The healthcare sector continued to perform well led by the strong performance of the companies like CSL, ResMed and Fisher & Paykel Healthcare. Information Technology regained its ground strongly, mainly by the uplift in the share price of Afterpay (which AFIC does not hold) as well as the performance of Xero and NEXTDC.

Performance of Selected Sectors of the Market (Source: Company Reports)

Adjustments in Portfolio

The company took advantage of the fall in the share prices to increase the holdings in companies it wanted to own.

Resultantly, numerous purchases were undertaken during the year. There were placements in National Australia Bank, Cochlear, Auckland International Airport, Oil Search, NEXTDC, Ramsay Health Care, Reece and Qube Holdings.

Major additions consisted Goodman Group, Telstra, Macquarie Group, Cleanaway as well as Sydney Airport.
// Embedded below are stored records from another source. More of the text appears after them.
Genes Changed In Endothelial Cells Of zQ175DN Vs WT PMID32681824
Mus musculus, Enrichr library HDSigDB Mouse 2021

Study: PMID:32681824
Set type: gene signatures collected for Huntington's disease research
Resource: https://www.hdinhd.org/

Genes (912):
Anxa3, Cntnap2, Tmed9, Map4, Ddx17, Gnas, Rpl28, Zeb1, Pkm, Mpped2, Cnbp, Nedd9, Map3k20, Wwp1, Myo18a, Cadm2, Ryr3, Magi3, Tmco1, Larp1, mt-Co1, Dusp3, Tamalin, Kctd16, Frmd4a,
Ssbp2, Cbx3, Syt1, Agfg1, Dusp11, Kcnma1, Lcor, Mier1, Tenm4, Ccdc141, Cux1, Rin2, Lrba, Klf7, Wipf1, Phactr4, Adcy9, Ubr1, Tbc1d12, Ryk, Capn2, Calu, Mbp, Irf2bpl, Nxpe2,
Ptprr, Klhl7, Rpl26, Arglu1, Slc2a1, Brd1, Dcun1d2, Socs5, Fry, Picalm, Tecr, Srpk2, Phf14, Mxd4, Anapc1, Gnaq, Bcar3, Tspan13, Actn4, Zbtb7a, Pcdh9, Kcnd2, Baz2b, Psme4, Fam13a,
Lrp1b, Slc1a1, Nhs, Cebpg, G3bp1, Psme1, Ralgapa1, Chgb, Kcnq3, Ccnyl1, Vcf1, Fut8, Cltc, Itpr2, Dlg2, Rps3, Sppl2a, Ppfibp1, Lsamp, Nol11, Tead1, Arpc1a, Cdh8, Stox2, Lrrc7,
Cpsf6, Akap8, Celf2, Insr, St3gal4, Fau, Phf3, Ssh1, Phactr1, Ino80d, Cyrib, Hnrnph3, Ppp1r2, Shank3, Inf2, Kctd3, Tmbim6, Tlk2, Ash1l, Rabep1, St6galnac3, Pde4b, Spidr, Pde10a, Cab39l,
Rapgef4, Ssb, Impact, Zfp2, Arid1b, Cmss1, Srrm2, Psmd8, Golga4, Itpkb, Rps15, Stag2, Slc22a17, Lrfn5, Cep112, Sema6a, Slc30a1, Nkain2, Gbf1, Cdk19, Thoc2l, Med1, Stk3, Hp1bp3, Jmjd1c,
Rab40c, Usp25, Stk10, Ablim2, Rab2a, Prpf8, Nebl, Ece1, Sema6d, Mdn1, Snx3, Setd2, Chordc1, Celf4, Mycbp2, Zmym5, Hnrnpl, Zmynd8, Isyna1, Btbd9, Acvr1, Coro2b, Entpd1, Camk2n1, Zfyve9,
Prpf4b, Evl, Ppm1b, Rhobtb1, Cwc27, Luzp1, Aplp2, Zhx3, Tbc1d5, Abcf1, Rpl6, Rassf8, Dync1li2, Epc1, Hnrnpf, Atp6v0b, Ubr3, Irak1, Pcm1, S100a13, Cttnbp2nl, Ndst3, Ptk2, Prex2, Gatm,
Rims1, Tmtc2, Dip2c, Papola, Cacna1b, Cobll1, Pomp, Tpr, Rock2, Etv6, Pitpnc1, Ctnnb1, Foxn3, Sesn3, Eci3, Ambra1, Kank3, Odf2, Arf1, Rbms1, Efr3b, Zfx, Rhob, Dhx57, Tor1aip1,
Bmpr2, Pak3, Esyt2, Pafah1b1, Dynll1, Csmd1, Lrrc41, Eml6, Prkag2, Kdelr1, Myrip, Usp46, Atp6v1g1, Rps25, Ywhab, Cop1, Rsf1, Robo2, Rcor1, Ophn1, Btaf1, Nsmce2, Chsy3, Fam219b, Tspan9,
Rps16, Kat2b, Mdga2, Ptk2b, Krit1, Prkd1, Mafg, Tjp2, Map2, Gtf2i, Degs1l, Grik2, Ntm, Osbpl1a, Cnot7, Hspa4l, Tek, Itfg1, Tle4, Irf2, Map2k4, Lrrtm4, B4galt1, Slc25a5, Plppr1,
Sparc, Mapk14, Cyb5b, Nme7, Zkscan3, Thsd7a, Prdm5, Cst3, Tmem50a, Scfd1, Podxl, Gabpb1, Slc6a6, Chm, Rsrc1, Macf1, Ptprf, Crebrf, Grid2, Ptpn12, Msl2, Ccdc88a, Slc7a1, Lrmda, Aida,
Ypel2, Afap1l1, Gphn, Wnk1, Slc25a3, Sipa1l3, Zfand3, Cables1, Timp3, Tmem245, Rps6, Ddx5, Sugp2, Srgap3, Mobp, Jund, Dnm3, Golph3, Nrg1, Apoe, Smad1, Cdc42bpb, Ranbp9, Arhgap29, Ablim1,
Ankrd17, Cttnbp2, Cadm1, Tmeff2, Impdh1, Ndufc2, Sgcz, Selenop, Atat1, Slc25a4, Tet2, Tab2, Lrp10, Epb41l2, Farp1, Gpc5, Samtor, Crip2, Fubp1, Apbb2, Zfp36l1, Gsk3a, Slc6a1, Fnbp1l, Arid4b,
Tmsb4x, Hsp90ab1, Camk4, Qtman, Calm1, Gabarapl1, Rab1a, Bdp1, Coxfa4, Dlgap1, Pgam1, Ccnt2, Ube2e2, Ralyl, Phlpp1, Rnf38, Ssrp1, Sec61a2, Plpp6, Mbd5, Rpl35a, Rps23, Prkag1, Ptma, Atf2,
Cdk13, Cnst, Rgs9, Dst, Brd2, Tshz2, Rasal2, Amfr, Ebf1, Cog5, Srek1, Pip5k1a, Mllt3, Fth1, Lbr, Hs2st1, Sar1b, Mtss1, Pds5a, Stard9, Fat3, Bnip3l, Ndrg1, Khdrbs1, Galnt13,
Col4a1, Tsc22d1, Babam2, Rhoa, Mcu, Nfkbia, Niban2, Eif4h, Npepps, Actb, Uchl5, Ctnna1, Arhgap32, Msn, Nras, Dot1l, Nt5c2, Pum1, Rab31, Robo1, Abi2, Cdh10, Bsg, Tox4, Colgalt1,
Erc2, Rab22a, Penk, Kmt2c, Sez6, Camk2d, Hivep2, Il1rapl1, Rps8, Slain1, Srsf5, Negr1, Efna5, Sarnp, Rnpep, Pkp4, Rpsa, Ppard, Ccser2, Phkb, Higd1a, Rps27a, Iqsec2, Rpl27a, Ndufb9,
Pdp1, Mbtd1, Safb2, Brinp1, Garre1, Lsm6, Chst11, Rgcc, Dlgap2, Ppp1r15b, Psen1, Gstm2, Adgrl2, Sntg1, Mgat4c, Ube3a, Ercc6l2, Csde1, Timm9, Grm5, Sema3e, Cul1, Myl12b, Plekha5, Rpl23,
Tbc1d4, Ptprm, Cldn11, Nr6a1, Arl15, Rnf19a, Tnrc6a, Synm, Phip, Ank2, Rad23b, Gmcl1, Kif13a, Nova2, Otud7b, Arl2bp, Cttn, Osbpl9, Pir, Serbp1, Fam117b, Lpgat1, Cacnb2, Ubap2l, Cap1,
Dusp16, Ptpra, Ankrd13a, Sf3b1, Ptprd, B3gat3, Spred2, Lnpep, Mprip, Scaf11, Diaph2, Gnal, Immp2l, Lhfpl3, Akap6, Rbks, Zbtb20, Atox1, Vapb, Mblac2, Sumo2, Skil, Sorbs2, Auts2, Ube2h,
Kirrel3, Gnai2, Trip11, Mcl1, Dcc, Ltbp4, Midn, Ppp1cb, Ccnl2, Nutf2, Mtdh, Rps6ka5, Pigk, Cdc37l1, Ckb, Gcnt2, Crebbp, Aig1, Setd7, Rpl18, Atxn10, Prkce, Kpna1, Ghitm, Flrt2,
Kansl1l, Stag1, mt-Atp6, Ppp1r11, Ttc14, Ak3, Ankrd11, Hspa8, Tsc22d3, Epg5, Vmp1, Rbm6, Csmd3, Akap9, Slx4ip, Cfap36, Erbin, Myo1d, Cpe, Pde4d, Ap3s1, Nemf, Akap12, Kdm6a, Scn4b,
Tax1bp1, Kidins220, Adcy5, Mpc1, Sos2, Tcf12, Aftph, Pnkd, Gpatch2, Myl6, Luc7l2, Psmc3, Tma7, Gucy1a1, Ppp2r5a, Slco1c1, Fermt2, Fbxo11, Sparcl1, Cntn1, Myo10, Stk38, Stxbp6, Fbxl7, Abcg2,
Canx, Dlg1, Rab5c, Hdac9, Mphosph8, Ice1, Rrp1, Spats2, Dock1, Adk, Gria3, Rbm33, Tshz3, Ptprn2, Fli1, Svil, Akap8l, Cdh18, Gpr88, Kat6a, Nav3, Mal, Csmd2, St3gal1, Arhgdia,
Gpatch8, Grid1, Atp6v0a1, Nfia, Akap13, Ncor2, Cdc42ep3, Cope, Gpcpd1, Rybp, Gls, Nfic, Cfdp1, Rps4x, Ndn, Rps5, Ddx50, Birc6, Tnks, Fam20a, St3gal6, Id3, Pbp2, Lifr, Shroom2,
Tspan7, Junb, Lrrc4c, Sorcs1, Med13l, Dclk2, Bcl2, Taf1, Cdk8, Extl3, Clu, Rbm39, Ints8, Atp6v1d, Ppm1l, Rpn1, Wasf2, Ccser1, Cr1l, Ccny, Ift20, Prpf38b, Sorbs1, Chic2, Ccdc91,
Asic2, Tm6sf1, Mipol1, Alcam, B2m, Ubc, Mef2a, Btbd7, Matr3, Pdzd2, Tmem178b, Hlf, Sesn1, Jam2, Golgb1, Dgka, Larp4b, Serf2, Plppr4, Sptan1, Smc6, Rapgef1, Syne2, Phf21a, Dgkb,
Csnk1g3, Plat, Sema7a, Arf5, Rab18, Gnb1, Sox13, Ankrd13c, Ndufa2, Gria2, R3hdm2, Dgkz, Mcmbp, Nrg3, Ttr, Bbs7, Dcaf6, Ifnar2, Usp45, Aco2, Exoc6b, Kcnip4, Tceal9, Cdc42bpa, Tmem158,
Tardbp, Nos1ap, Adgrb3, Nxn, Kcnq1, Alas1, Jun, Selenok, Nufip2, Lpcat3, Arhgap31, Ptprj, Bcl9, Eif4b, Ntrk3, Pbx1, Stim1, Itih5, Ubn1, St6galnac5, Tjp1, Ank3, Cdk14, Bcas3, Enah,
B3galt1, Psap, Rfx3, Ctif, Ube2g1, mt-Co3, Chchd10, Sdf4, Grm3, Vps36, Fbxl17, Lrrk2, Rps10, Dlc1, Epha4, Rbfox1, Camsap2, Plp1, Rtn1, Csad, Sap30bp, Grin2a, Magi2, Csnk1g1, Reep1,
Senp6, Tbc1d23, Thrb, Taf1b, Net1, Cntn5, Pnisr, Trps1, Faf1, Ctnna2, Nol7, Sox5, Nckap1, Klf9, Clasp2, Hdac8, Nbr1, Ndrg4, Rpl3, Clic4, Zfp957, Pcp4l1, Gabpb2, Npas2, Tcf7l2,
Notch1, Ly6e, Samd12, Arhgef3, Rpl34, Usp9x, Prkar2b, Ube2d3, Btrc, Rnf216, Dennd5b, Rpl24, Tbck, Scn2a, Srsf7, Med13, Nlgn1, Agbl4, Gucy1a2, Heatr6, Ier5, Scmh1, Csnk1a1, Eogt, mt-Nd1,
Cox6a1, Lrrn3, Aph1a, Pdlim5, Hnrnpc, Scg5, Plekhh2, Zmynd11, Pias1, Itga6, Zranb2, Kcnq5, Ywhah, Abhd17b, Ddx3x, Mog, Rapgef2, Fbxl3, Eya3, Rasgrp3, Fip1l1, Smarca5, Zdhhc18, Plcg1, Abcb7,
Rgs4, Mpv17l, Ctnnd2, Golga2, Por, Cacna1e, Cdh2, Ptn, Gpd2, Jcad, Fez1, Tmem59, Nrxn3, Snx10, Usp47, Slc4a4, Nav2, Rfx7, Kmt2a, Maoa, Slc30a5, Tia1, Per1, Rev3l, Csgalnact1,
Ube2o, Uqcrq, Susd6, Nalcn, Limch1, Pan3, Ube2m, Vrk3, Pdgfb, mt-Nd2, Ccnt1, Asap1, Frmd5, Mbtps2, Plec, Klhl2, Sirt2, Eef2, Zc3h7a, Erbb4, Phf8, Xkr4, Sh3bp4, Tcerg1, Adipor2,
Cnot2, Ptms, Fryl, Pard3, Ncam1, Mcc, Rab14, Wdpcp, Bclaf3, Pcsk1n, Ywhaz, Fgf14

Notably, major sales consisted complete disposal of holdings in Treasury Wine Estates, Suncorp Group, Scentre Group, Adelaide Brighton and Perpetual. However, these funds were deployed elsewhere.

Three new companies were added in the portfolio:

  • Altium: It happens to be an American domiciled, Australian owned software company. Notably, it offers PC-based electronics design software for engineers who design printed circuit boards.
  • Netwealth: The company offers independent investment platform services to institutional, corporate, as well as retail clients.
  • Ryman Health Care: It engages in the provision of integrated retirement villages for the elder people.


The company is uncertain about the next financial year as companies are facing an extremely challenging environment. While latest fiscal and monetary support has offered some breathing space for the economy, the trading environment in the future is going to be largely influenced by the advancement made on controlling COVID-19 in Australia and across the world.

The company believes that its portfolio is well-positioned to withstand further volatility provided the high quality of the companies in it.

On November 27, 2020, the stock price of AFI ended the trading session at NZ$7.650 per share, down by 0.91%.